Commentary - (2023) Volume 7, Issue 1
Received: 30-Jan-2023, Manuscript No. IPIPR-23-15847 ; Editor assigned: 01-Feb-2023, Pre QC No. IPIPR-23-15847 (PQ); Reviewed: 15-Feb-2023, QC No. IPIPR-23-15847 ; Revised: 20-Feb-2023, Manuscript No. IPIPR-23-15847 (R); Published: 27-Feb-2023, DOI: 10.21767/IPIPR.23.07.005
With increasing life expectancy, the number of cancer cases has reached unprecedented levels. In this scenario, the pharmaceutical industry is investing heavily in this therapeutic area. Despite these efforts, cancer drug discovery remains a very challenging field and therapeutic innovations have yet to yield the expected clinical results. However, the physiopathology of this disease is now better understood and the discovery of new molecular targets has renewed hopes for the development of improved therapies. Several notable advances have been made, the most important of which is the development of targeted therapies.
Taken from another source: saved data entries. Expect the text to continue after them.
One subsystem of E_coli_K12_iJO1366 (ankueken/SCC), a genome-scale metabolic model of an organism or community that the file does not name: 34 reactions and 23 genes.

1. adenylyl-sulfate kinase_k1, EC 2.7.1.25
   Adenosine 5'-phosphosulfate [cytosol] + ATP [cytosol] + Enzyme_GPR_1122 -> Enzyme_GPR_1122_complex
   Genes: b2750

2. adenylyl-sulfate kinase_k1, EC 2.7.1.25
   Enzyme_GPR_1122_complex -> Adenosine 5'-phosphosulfate [cytosol] + ATP [cytosol] + Enzyme_GPR_1122
   Genes: b2750

3. adenylyl-sulfate kinase_k2, EC 2.7.1.25
   Enzyme_GPR_1122_complex -> ADP [cytosol] + H+ [cytosol] + 3'-Phosphoadenylyl sulfate [cytosol] + Enzyme_GPR_1122
   Genes: b2750

4. phosphoadenylyl-sulfate reductase (thioredoxin)_k1, EC 1.8.4.8
   3'-Phosphoadenylyl sulfate [cytosol] + Reduced thioredoxin [cytosol] + Enzyme_GPR_41 -> Enzyme_GPR_41_complex
   Genes: (b2762 and b2582) or (b2762 and b3781)

5. phosphoadenylyl-sulfate reductase (thioredoxin)_k1, EC 1.8.4.8
   Enzyme_GPR_41_complex -> 3'-Phosphoadenylyl sulfate [cytosol] + Reduced thioredoxin [cytosol] + Enzyme_GPR_41
   Genes: (b2762 and b2582) or (b2762 and b3781)

6. phosphoadenylyl-sulfate reductase (glutaredoxin)_k1, EC 1.8.4.8
   glutaredoxin (reduced) [cytosol] + 3'-Phosphoadenylyl sulfate [cytosol] + Enzyme_GPR_40 -> Enzyme_GPR_40_complex
   Genes: (b2762 and b0849) or (b2762 and b1064) or (b2762 and b1654) or (b2762 and b3610)

7. phosphoadenylyl-sulfate reductase (glutaredoxin)_k1, EC 1.8.4.8
   Enzyme_GPR_40_complex -> glutaredoxin (reduced) [cytosol] + 3'-Phosphoadenylyl sulfate [cytosol] + Enzyme_GPR_40
   Genes: (b2762 and b0849) or (b2762 and b1064) or (b2762 and b1654) or (b2762 and b3610)

8. phosphoadenylyl-sulfate reductase (glutaredoxin)_k2, EC 1.8.4.8
   Enzyme_GPR_40_complex -> glutaredoxin (oxidized) [cytosol] + 2 H+ [cytosol] + Adenosine 3',5'-bisphosphate [cytosol] + Sulfite [cytosol] + Enzyme_GPR_40
   Genes: (b2762 and b0849) or (b2762 and b1064) or (b2762 and b1654) or (b2762 and b3610)

9. 3',5'-bisphosphate nucleotidase_k1, EC 3.1.3.7
   H2O [cytosol] + Adenosine 3',5'-bisphosphate [cytosol] + Enzyme_GPR_1344 -> Enzyme_GPR_1344_complex
   Genes: b4214

10. 3',5'-bisphosphate nucleotidase_k1, EC 3.1.3.7
   Enzyme_GPR_1344_complex -> H2O [cytosol] + Adenosine 3',5'-bisphosphate [cytosol] + Enzyme_GPR_1344
   Genes: b4214

11. 3',5'-bisphosphate nucleotidase_k2, EC 3.1.3.7
   Enzyme_GPR_1344_complex -> AMP [cytosol] + Phosphate [cytosol] + Enzyme_GPR_1344
   Genes: b4214

12. sulfite reductase (NADPH2)_k1, EC 1.8.2.2
   5 H+ [cytosol] + 3 NADPH [cytosol] + Sulfite [cytosol] + Enzyme_GPR_243 -> Enzyme_GPR_243_complex
   Genes: b2763 and b2764

13. sulfite reductase (NADPH2)_k1, EC 1.8.2.2
   Enzyme_GPR_243_complex -> 5 H+ [cytosol] + 3 NADPH [cytosol] + Sulfite [cytosol] + Enzyme_GPR_243
   Genes: b2763 and b2764

14. sulfite reductase (NADPH2)_k2, EC 1.8.2.2
   Enzyme_GPR_243_complex -> 3 H2O [cytosol] + Hydrogen sulfide [cytosol] + 3 NADP+ [cytosol] + Enzyme_GPR_243
   Genes: b2763 and b2764

15. cysteine synthase_k1, EC 2.5.1.47, 2.5.1.65
   O-Acetyl-L-serine [cytosol] + Hydrogen sulfide [cytosol] + Enzyme_GPR_212 -> Enzyme_GPR_212_complex
   Genes: b2414 or b2421

16. cysteine synthase_k1, EC 2.5.1.47, 2.5.1.65
   Enzyme_GPR_212_complex -> O-Acetyl-L-serine [cytosol] + Hydrogen sulfide [cytosol] + Enzyme_GPR_212
   Genes: b2414 or b2421

17. serine O-acetyltransferase_k2, EC 2.3.1.30
   O-Acetyl-L-serine [cytosol] + CoA [cytosol] + Enzyme_GPR_1221 -> Enzyme_GPR_1221_complex
   Genes: b3607

18. serine O-acetyltransferase_k1, EC 2.3.1.30
   Enzyme_GPR_1221_complex -> Acetyl-CoA [cytosol] + L-Serine [cytosol] + Enzyme_GPR_1221
   Genes: b3607

19. serine O-acetyltransferase_k1, EC 2.3.1.30
   Acetyl-CoA [cytosol] + L-Serine [cytosol] + Enzyme_GPR_1221 -> Enzyme_GPR_1221_complex
   Genes: b3607

20. serine O-acetyltransferase_k2, EC 2.3.1.30
   Enzyme_GPR_1221_complex -> O-Acetyl-L-serine [cytosol] + CoA [cytosol] + Enzyme_GPR_1221
   Genes: b3607

21. cysteine synthase_k2, EC 2.5.1.47, 2.5.1.65
   Enzyme_GPR_212_complex -> Acetate [cytosol] + L-Cysteine [cytosol] + H+ [cytosol] + Enzyme_GPR_212
   Genes: b2414 or b2421

22. Cysteine Desulfhydrase_k1, EC 4.1.99.1
   L-Cysteine [cytosol] + H2O [cytosol] + Enzyme_GPR_294 -> Enzyme_GPR_294_complex
   Genes: b3708 or b3008

23. Cysteine Desulfhydrase_k1, EC 4.1.99.1
   Enzyme_GPR_294_complex -> L-Cysteine [cytosol] + H2O [cytosol] + Enzyme_GPR_294
   Genes: b3708 or b3008

24. Cysteine Desulfhydrase_k2, EC 4.1.99.1
   Enzyme_GPR_294_complex -> Hydrogen sulfide [cytosol] + Ammonium [cytosol] + Pyruvate [cytosol] + Enzyme_GPR_294
   Genes: b3708 or b3008

25. phosphoadenylyl-sulfate reductase (thioredoxin)_k2, EC 1.8.4.8
   Enzyme_GPR_41_complex -> 2 H+ [cytosol] + Adenosine 3',5'-bisphosphate [cytosol] + Sulfite [cytosol] + Oxidized thioredoxin [cytosol] + Enzyme_GPR_41
   Genes: (b2762 and b2582) or (b2762 and b3781)

26. alanyl aminopeptidase (cys-gly)_k1, EC 3.4.11.2
   Cys-Gly [cytosol] + H2O [cytosol] + Enzyme_GPR_78 -> Enzyme_GPR_78_complex
   Genes: b0237 or b0932 or b4260 or b2523

27. alanyl aminopeptidase (cys-gly)_k1, EC 3.4.11.2
   Enzyme_GPR_78_complex -> Cys-Gly [cytosol] + H2O [cytosol] + Enzyme_GPR_78
   Genes: b0237 or b0932 or b4260 or b2523

28. alanyl aminopeptidase (cys-gly)_k2, EC 3.4.11.2
   Enzyme_GPR_78_complex -> L-Cysteine [cytosol] + Glycine [cytosol] + Enzyme_GPR_78
   Genes: b0237 or b0932 or b4260 or b2523

29. D-cysteine desulfhydrase_k1, EC 4.4.1.15
   D-Cysteine [cytosol] + H2O [cytosol] + Enzyme_GPR_1027 -> Enzyme_GPR_1027_complex
   Genes: b1919

30. D-cysteine desulfhydrase_k1, EC 4.4.1.15
   Enzyme_GPR_1027_complex -> D-Cysteine [cytosol] + H2O [cytosol] + Enzyme_GPR_1027
   Genes: b1919

31. D-cysteine desulfhydrase_k2, EC 4.4.1.15
   Enzyme_GPR_1027_complex -> Hydrogen sulfide [cytosol] + Ammonium [cytosol] + Pyruvate [cytosol] + Enzyme_GPR_1027
   Genes: b1919

32. Sulfate adenyltransferase_k1, EC 2.7.7.4
   ATP [cytosol] + GTP [cytosol] + H2O [cytosol] + Sulfate [cytosol] + Enzyme_GPR_242 -> Enzyme_GPR_242_complex
   Genes: b2751 and b2752

33. Sulfate adenyltransferase_k1, EC 2.7.7.4
   Enzyme_GPR_242_complex -> ATP [cytosol] + GTP [cytosol] + H2O [cytosol] + Sulfate [cytosol] + Enzyme_GPR_242
   Genes: b2751 and b2752

34. Sulfate adenyltransferase_k2, EC 2.7.7.4
   Enzyme_GPR_242_complex -> Adenosine 5'-phosphosulfate [cytosol] + GDP [cytosol] + Phosphate [cytosol] + Diphosphate [cytosol] + Enzyme_GPR_242
   Genes: b2751 and b2752

Genes: b2750, b0237, b0932, b4260, b2523, b4214, b1919, b3708, b3008, b2414, b2421, b2762, b2582, b3781, b0849, b1064, b1654, b3610, b2751, b2752, b3607, b2763, b2764

Subsystem: Cysteine Metabolism
SRR9220104.asm1 (Gibbons-Lab/2021_microbiome_course_data): Alternate Carbon, Levulinate Metabolism
Organism: an organism or community that the file does not name
7 reactions and 2 genes.
The model file names no subsystems; reactions are grouped by the subsystem or pathway that their identifiers have in BiGG, VMH, KEGG or MetaCyc.

reaction | equation | compartment | EC | gene rule | PMID
Levulinate CoA ligase | 4 Oxopentanoate + ATP + CoA → 4 Oxopentanoyl CoA + AMP + Diphosphate | cytosol | - | k141_31_6 | -
4 Oxopentanoyl CoA 4 dehydrogenase (NAD) | 4 Oxopentanoyl CoA + H+ + NADH → 4 Hydroxypentanoyl CoA + NAD+ | cytosol | - | k141_442_454 | -
4 Hydroxypentanoyl CoA kinase | 4 Hydroxypentanoyl CoA + ATP → 4 Phosphooxypentanoyl CoA + ADP + H+ | cytosol | - | - | -
4 (Phosphooxy pentanoyl CoA mutase | 4 Phosphooxypentanoyl CoA → 3 Pentenoyl CoA + Phosphate | cytosol | - | - | -
4 (Phosphooxy pentanoyl CoA mutase | 3 Pentenoyl CoA ⇌ 2 Pentenoyl CoA | cytosol | - | - | -
4 (Phosphooxy pentanoyl CoA mutase | 2 Pentenoyl CoA + H2O → 3-Hydroxypentoyl-CoA | cytosol | - | - | -
4 Oxopentanoyl CoA 4 dehydrogenase (NADP) | 4 Oxopentanoyl CoA + H+ + NADPH → 4 Hydroxypentanoyl CoA + NADP+ | cytosol | - | k141_442_454 | -
GCA_025147485.1 (dienerlab/2026_strain_course): folate transformations I
Organism: an organism or community that the file does not name
10 reactions and 7 genes.

- Homocysteine + 5-Methyltetrahydrofolate => L-Methionine + Tetrahydrofolate in the cytosol. 5-Methyltetrahydrofolate:L-homocysteine S-methyltransferase (EC 2.1.1.13), encoded by CP102263_1_3543.
- ATP + Formate + Tetrahydrofolate => ADP + Phosphate + 10-Formyltetrahydrofolate in the cytosol. Formate:tetrahydrofolate ligase (ADP-forming) (EC 6.3.4.3), encoded by CP102263_1_2813.
- H2O + 10-Formyltetrahydrofolate => H+ + Formate + Tetrahydrofolate in the cytosol. 10-Formyltetrahydrofolate amidohydrolase (EC 3.5.1.10), encoded by CP102263_1_3351.
- H2O + Glycine + 5-10-Methylenetetrahydrofolate <=> L-Serine + Tetrahydrofolate in the cytosol. 5,10-Methylenetetrahydrofolate:glycine hydroxymethyltransferase (EC 2.1.2.1), encoded by CP102263_1_2814.
- L-Serine + H4MPT => H2O + Glycine + 5,10-Methylenetetrahydromethanopterin in the cytosol. 5,10-methylenetetrahydromethanopterin:glycine hydroxymethyltransferase (EC 2.1.2.1), encoded by CP102263_1_2814. Closed in the default model.
- NAD + Glycine + Tetrahydrofolate => CO2 + NADH + NH3 + 5-10-Methylenetetrahydrofolate in the cytosol. glycine synthase (EC 1.4.4.2), encoded by CP102263_1_2406.
- NADP + 5-10-Methylenetetrahydrofolate <=> NADPH + 5-10-Methenyltetrahydrofolate in the cytosol. 5,10-methylenetetrahydrofolate:NADP+ oxidoreductase (EC 1.5.1.5), encoded by CP102263_1_3412.
- H2O + 5-10-Methenyltetrahydrofolate <=> H+ + 10-Formyltetrahydrofolate in the cytosol. 5,10-Methenyltetrahydrofolate 5-hydrolase(decyclizing) (EC 3.5.4.9), encoded by CP102263_1_3412.
- ATP + 5-Formyltetrahydrofolate => ADP + Phosphate + 5-10-Methenyltetrahydrofolate in the cytosol. 5-Formyltetrahydrofolate cyclo-ligase (ADP-forming) (EC 6.3.3.2), encoded by CP102263_1_1300.
- 5-Methyltetrahydropteroyltri-L-glutamate + Selenohomocysteine <=> Tetrahydropteroyltri-L-glutamate + Selenomethionine in the cytosol. 5-methyltetrahydropteroyltri-L-glutamate:L-selenohomocysteine Se-methyltransferase (EC 2.1.1.13), encoded by CP102263_1_3543.

Genes: CP102263_1_2813, CP102263_1_3351, CP102263_1_2814, CP102263_1_3543, CP102263_1_3412, CP102263_1_2406, CP102263_1_1300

Monoclonal antibodies and antibody-small molecule conjugates have emerged as promising approaches to improve drug selectivity and reduce side effects, posing the greatest challenges in oncology drug discovery. When the nitrogen mustard alkylated mechlorethamine was his first cancer drug to hit the market, the world’s life expectancy was his 46.8 years. However, this demographic change is increasing the number of deaths associated with age-related diseases such as cancer. This makes cancer the second leading cause of death in the world today. Therefore, despite the large number of anticancer agents currently on the market, the constant development of new antitumor agents remains one of the most important public health needs.
Compounds that act as antimetabolites, DNA alkylating agents, microtubule disrupting agents, and compounds that inhibit DNA synthesis are classified as cytotoxic agents. These molecules act as less selective toxicants and, despite their potency, offer a narrow therapeutic window. This class includes ground-breaking antineoplastic agents developed in the late 1940s. Another class of oncology drugs, called targeted therapies, consists of molecules that modulate the activity of proteins specifically involved in tumorigenesis and cancer progression. Examples of these drugs are mAbs and small molecules that interfere with specific signaling pathways associated with malignant transformation. In general, mAbs do not permeate cell membranes and instead act on proteins on the cell surface. Alternatively, small molecules enter cells and disrupt signaling pathways by acting on intracellular molecular targets. A notable small-molecule targeted therapy is imatinib, a selective inhibitor of the BRC-Abl tyrosine kinase overexpressed in Chronic Myelogenous Leukemia (CML). Imatinib is a pioneering targeted therapy and breakthrough in cancer drug discovery. Imatinib has had tremendous clinical success, being approved and widely prescribed for more than 8 types of cancer.
Using antibodies as a system to selectively deliver cytotoxic drugs to tumor cells is another approach to explore synergy between targeting and cytotoxic compounds. ADC therapy aims to reduce side effects associated with the non-selective nature of cytotoxic drugs. The conjugate is designed to remain non-toxic until it reaches the targeted neoplastic tissue. This system allows selective delivery of drugs to cancer cells after linker cleavage. Therefore, to develop an effective ADC, these three components must be optimized. FDA-approved ADCs are currently available and they are brentuximab vedotin and adtrastuzumab emtansine. Current pharmaceutical research has brought to market innovative medicines that exert their pharmacological effects through unprecedented mechanisms of action. Despite the advances made in the field of advanced targeting exemplified by the development of venetoclax, most of these proteins are still poorly understood.
The author is grateful to the journal editor and the anonymous reviewers for their helpful comments and suggestions.
The author declared no potential conflicts of interest for the research, authorship, and/or publication of this article.
Citation: Yue F (2023) A Short Note on Monoclonal Antibodies in Cancer Drug Discovery. J Pharm Pharm Res. 07:005.
Copyright: © 2023 Yue F. This is an open-access article distributed under the terms of the Creative Commons Attribution License, which permits unrestricted use, distribution, and reproduction in any medium, provided the original author and source are credited.